The past two decades epitomised the emergence of international investment arbitration as one of the most dynamic areas of legal practice. Given the considerable number of published arbitral awards and legal writings, and the underlying public international law principles, acquiring a firm understanding of international investment law and arbitration has become harder for students, practitioners and others. There is a place for a book which reproduces within a single, portable volume selected extracts from arbitral decisions, other documents and legal writings accompanied by concise, up-to-date and reliable commentary on both the law and procedure of international investment arbitration. Questions of procedure and practice have become bound up with the application of substantive international law protections, raising important questions of technical international law.
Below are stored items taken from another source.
180. isohexadecanoyl-glycerol-3-phosphate O-acyltransferase (rxn10210), EC 2.3.1.15
   Glycerol-3-phosphate + fa6coa -> CoA + 1-isohexadecanoyl-sn-glycerol 3-phosphate  (cytosol)

181. isohexadecanoyl-1-acylglycerol-3-phosphate O-acyltransferase (rxn10219), EC 2.3.1.51
   fa6coa + 1-isohexadecanoyl-sn-glycerol 3-phosphate -> CoA + 1,2-diisohexadecanoyl-sn-glycerol 3-phosphate  (cytosol)

182. fatty-acid-CoA ligase (octadecanoate transport via vectoral Co-A coupling) (rxn08454), EC 6.2.1.3
   ATP + CoA + H+ + ocdca -> PPi + AMP + strcoa  (cytosol)

183. stearoyl-1-acylglycerol-3-phosphate O-acyltransferase (rxn10213), EC 2.3.1.51
   strcoa + 1-octadecanoyl-sn-glycerol 3-phosphate -> CoA + 1,2-dioctadecanoyl-sn-glycerol 3-phosphate  (cytosol)

184. fatty-acid-CoA ligase (hexadecenoate transport via vectoral Co-A coupling) (rxn08453), EC 6.2.1.3
   ATP + CoA + H+ + hexadecenoate -> PPi + AMP + Hexadecenoyl-CoA  (cytosol)

185. myristoyl-1-acylglycerol-3-phosphate O-acyltransferase (rxn10212), EC 2.3.1.51
   Myristoyl-CoA + 1-tetradecanoyl-sn-glycerol 3-phosphate -> CoA + 1,2-ditetradecanoyl-sn-glycerol 3-phosphate  (cytosol)

186. fatty-acid-CoA ligase (octadecenoate transport via vectoral Co-A coupling) (rxn08455), EC 6.2.1.3
   ATP + CoA + H+ + octadecenoate -> PPi + AMP + Octadecenoyl-CoA  (cytosol)

187. Lysophospholipase L1 (2-acylglycerophosphotidate, n-C14:1) (periplasm) (rxn08798), EC 3.1.1.5
   H2O + 1-tetradec-7-enoyl-sn-glycerol 3-phosphate -> H+ + Glycerol-3-phosphate + tetradecenoate  (cytosol)

188. fatty-acid-CoA ligase (tetradecenoate transport via vectoral Co-A coupling) (rxn08451), EC 6.2.1.3
   ATP + CoA + H+ + tetradecenoate -> PPi + AMP + Tetradecenoyl-CoA  (cytosol)

189. 1-tetradecanoyl-sn-glycerol 3-phosphate O-acyltransferase (n-C12:0) (rxn08083), EC 2.3.1.51
   Dodecanoyl-ACP + 1-dodecanoyl-sn-glycerol 3-phosphate -> ACP + 1,2-didodecanoyl-sn-glycerol 3-phosphate  (cytosol)

190. Lysophospholipase L1 (2-acylglycerophosphotidate, n-C12:0) (periplasm) (rxn08796), EC 3.1.1.5
   H2O + 1-dodecanoyl-sn-glycerol 3-phosphate -> H+ + Glycerol-3-phosphate + ddca  (cytosol)

191. fatty-acid-CoA ligase (dodecanoate transport via vectoral Co-A coupling) (rxn08449), EC 6.2.1.3
   ATP + CoA + H+ + ddca -> PPi + AMP + Lauroyl-CoA  (cytosol)

192. Glycerone phosphate phosphohydrolase (alkaline optimum) (rxn00743), EC 3.1.3.1
   H2O + Glycerone-phosphate -> Phosphate + H+ + Glycerone  (cytosol)

193. Dethiobiotin:sulfur sulfurtransferase (rxn00796), EC 2.8.1.6
   2 S + Dethiobiotin -> BIOT + H2S  (cytosol)

194. Biotin:apo-[acetyl-CoA:carbondioxide ligase (ADP-forming)] ligase (rxn06726), EC 6.3.4.15
   ATP + H+ + BIOT + Apo-[acetyl-CoA carboxylase] -> PPi + AMP + Holo-[acetyl-CoA carboxylase]  (cytosol)

195. sn-Glycero-3-phospho-1-inositol glycerophosphohydrolase (rxn00889), EC 3.1.4.44, 3.1.4.46
   H2O + sn-glycero-3-Phospho-1-inositol -> Glycerol-3-phosphate + L-Inositol  (cytosol)

196. Phenol sulfate sulfohydrolase (rxn00925), EC 3.1.6.1
   H2O + Arylsulfate -> Sulfate + H+ + Phenol  (cytosol)

197. S-(5-deoxy-D-ribos-5-yl)-L-homocysteine homocysteine-lyase (rxn00955), EC 4.4.1.21
   H2O + S-Ribosylhomocysteine -> D-Ribose + Homocysteine  (cytosol)

198. N-D-ribosylpurine ribohydrolase (rxn01683), EC 3.2.2.1
   H2O + Nebularine <-> D-Ribose + Purine  (cytosol)

199. Purine nucleoside:orthophosphate ribosyltransferase (rxn01684), EC 2.4.2.1
   Phosphate + H+ + Nebularine <-> Purine + Ribose 1-phosphate  (cytosol)

200. citrate hydro-lyase (rxn00973), EC 4.2.1.3
   Citrate <-> Isocitrate  (cytosol)

201. Lactose 6-phosphate galactohydrolase (rxn01228), EC 3.2.1.23
   H2O + Lactose-6-phosphate -> Phosphate + H+ + LACT  (cytosol)

202. Lactose galactohydrolase (rxn00816), EC 3.2.1.108, 3.2.1.23
   H2O + LACT -> D-Glucose + Galactose  (cytosol)

203. aldose-1-epimerase (rxn08582), EC 5.1.3.3
   beta D-Galactose <-> Galactose  (cytosol)

204. Isomaltose 6-alpha-D-glucanohydrolase (rxn01259), EC 3.2.1.10
   H2O + Brachiose -> 2 D-Glucose  (cytosol)

205. N-Sulfo-D-glucosamine sulfohydrolase (rxn01441), EC 3.10.1.1
   H2O + N-Sulfo-D-glucosamine -> Sulfate + GLUM  (cytosol)

206. 3-Hydroxy-2-methylpropanoate:NAD+ oxidoreductase (rxn01480), EC 1.1.1.31, 1.1.1.35
   NADH + H+ + 3-Oxo-2-methylpropanoate -> NAD + 3-Hydroxyisobutyrate  (cytosol)

207. Pyrimidine-5'-nucleotide phosphoribo(deoxyribo)hydrolase (rxn01562), EC 3.2.2.10
   H2O + Pyrimidine 5'-nucleotide -> 3 H+ + ribose-5-phosphate + Pyrimidine  (cytosol)

208. Allantoin amidohydrolase (rxn01748), EC 3.5.2.5
   H2O + Allantoin -> H+ + Allantoate  (cytosol)

209. allantoate amidohydrolase (rxn08114), EC 3.5.3.9
   2 H2O + 2 H+ + Allantoate -> CO2 + 2 NH3 + Ureidoglycolate  (cytosol)

210. 2-Acyl-sn-glycero-3-phosphocholine acylhydrolase (rxn01982), EC 3.1.1.5
   H2O + 3-Lysolecithin -> Carboxylic acid + H+ + Glycerophosphocholine  (cytosol)

211. D-O-Phosphoserine phosphohydrolase (rxn02046), EC 3.1.3.3
   H2O + D-O-Phosphoserine -> Phosphate + H+ + D-Serine  (cytosol)

212. 2-Propyn-1-al:NAD+ oxidoreductase (rxn02106), EC 1.2.1.3
   H2O + NAD + 2-Propyn-1-al -> NADH + 2 H+ + Propynoate  (cytosol)

213. dTDPglucose 4-epimerase (rxn02138), EC 5.1.3.2
   dTDPglucose <-> dTDP-galactose  (cytosol)

214. 2-Acetolactate methylmutase (rxn02187), EC 5.4.99.3, 1.1.1.86
   2-Oxo-3-hydroxyisovalerate -> ALCTT  (cytosol)

215. 3'-Ribonucleotide phosphohydrolase (rxn02195), EC 3.1.3.6
   H2O + 3'-Ribonucleotide -> Phosphate + H+ + Ribonucleoside  (cytosol)

216. (2R,3S)-2,3-dimethylmalate hydro-lyase (dimethylmaleate-forming) (rxn02203), EC 4.2.1.85
   (2R,3S)-2,3-Dimethylmalate <-> H2O + Dimethylmaleic acid  (cytosol)

217. Nucleoside-2',3'-cyclic-phosphate 3'-nucleotidohydrolase (rxn02454), EC 3.1.4.16
   H2O + 2',3'-Cyclic nucleotide -> Nucleoside 3'-phosphate  (cytosol)

218. Galactosylglycerol galactohydrolase (rxn02581), EC 3.2.1.23
   H2O + Galactosylglycerol -> Glycerol + Galactose  (cytosol)

219. N-Acetylmuramoyl-Ala amidohydrolase (rxn02875), EC 3.5.1.28
   H2O + N-Acetylmuramoyl-Ala <-> L-Alanine + N-Acetyl-D-muramoate  (cytosol)

220. N-Acetylmuramoyl-Ala amidohydrolase (rxn14346), EC 3.5.1.28
   H2O + N-Acetylmuramoyl-Ala <-> L-Alanine + N-Acetylmuramate  (cytosol)

221. Trihexosylceramide N-acetylhexosaminohydrolase (rxn02922), EC 3.2.1.52
   H2O + Globoside -> N-Acetyl-D-chondrosamine + Trihexosylceramide  (cytosol)

222. 3-Phospho-D-erythronate hydro-lyase (rxn02936), EC 4.2.1.11
   3-Phospho-D-erythronate <-> H2O + Phosphoenol-4-deoxy-3-tetrulosonate  (cytosol)

223. (S)-4-Amino-5-oxopentanoate:NADP+ 5-oxidoreductase (rxn02990), EC 1.2.1.41
   NADP + Phosphate + L-Glutamate1-semialdehyde <-> NADPH + L-Glutamyl 1-phosphate  (cytosol)

224. 1-(1-Alkenyl)-sn-glycero-3-phosphocholine acylhydrolase (rxn03102), EC 3.1.1.5
   H2O + 1-Alkenylglycerophosphocholine -> H+ + Glycerophosphocholine + Alkenate  (cytosol)

225. ATP:L-methione S-adenosyltransferase (rxn03264), EC 2.5.1.6
   H2O + ATP + Selenomethionine <-> Phosphate + PPi + Se-Adenosylselenomethionine  (cytosol)

226. dTDP-6-deoxy-L-mannose:NADP+ 4-oxidoreductase (rxn03269), EC 1.1.1.133
   NADPH + H+ + GDP-4-oxo-L-rhamnose -> NADP + GDP-L-rhamnose  (cytosol)

227. rxn03282, EC 1.1.1.1
   NAD + 5beta-Cholestane-3alpha,7alpha,26-triol <-> NADH + H+ + 3alpha,7alpha-Dihydroxy-5beta-cholestan-26-al  (cytosol)

228. 3alpha,7alpha-Dihydroxy-5beta-cholestan-26-al:NAD+ oxidoreductase (rxn03106), EC 1.2.1.3
   H2O + NAD + 3alpha,7alpha-Dihydroxy-5beta-cholestan-26-al -> NADH + 2 H+ + 3alpha,7alpha-Dihydroxy-5beta-cholestanate  (cytosol)

229. Selenocystathionine Lysteine-lyase (deaminating) (rxn03374), EC 4.4.1.1
   H2O + Selenocystathionine <-> NH3 + 2-Oxobutyrate + Selenocysteine  (cytosol)

230. Bilirubin beta-diglucuronide glucuronosohydrolase (rxn03387), EC 3.2.1.31
   2 H2O + 4 H+ + Bilirubin-bisglucuronoside -> 2 Glucuronate + D-Urobilinogen  (cytosol)

231. Bilirubin beta-diglucuronide glucuronosohydrolase (rxn11641), EC 1.-.-.-, 3.2.1.31
   2 H2O + 6 H+ + Bilirubin-bisglucuronoside + Donor <-> 2 Glucuronate + D-Urobilinogen + Oxidized donor  (cytosol)

232. Undecaprenyl-diphospho-N-acetylmuramoyl-(N-acetylglucosamine)- (rxn03409), EC 6.3.1.2
   ATP + NH3 + Undecaprenyl-diphospho-N-acetylmuramoyl--N-acetylglucosamine-L-ala-D-glu-meso-2-6-diaminopimeloyl-D-ala-D-ala -> ADP + Phosphate + H+ + Undecaprenyl-diphospho-N-acetylmuramoyl-(N-acetylglucosamine)-L-alanyl-D-glutaminyl-meso-2,6-diaminopimeloyl-D-alanyl-D-alanine  (cytosol)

There is also the need for the subject to be explained in academic institutions in a way which reflects its historical development, conceptual basis and intellectual contribution to the peaceful settlement of disputes. It is this combination of aims which this book seeks to advance.

A further justification is that the field is in a renewed state of flux. It appeared to us that there is scope for a book which aims to convey the effect of these broader developments, not least on the latest innovations in treaty design and language. However, we have also been wary of exaggerating the current backlash against investment treaties and arbitration. While this book is alive to the gathering forces of change, for now one need look no further than the facts of daily legal practice and the largely unaltered aims of the subject.

The present book draws upon the experience derived from teaching the subject in three different jurisdictions. No work can be faultless. It is especially true of a first edition and we hope to benefit from the comments of our peers about the ways in which this first attempt might be improved. In terms of the allocation of writing responsibility, Lim was tasked with Chapters 1, 4, 8, 11, 14, 17, 18 and 19; Ho with Chapters 2, 3, 6, 7, 9, 10, 13 and 16; and Paparinskis with Chapters 5, 12 and 15. We have tried to state the law and its surrounding developments as they appeared to us in May 2017.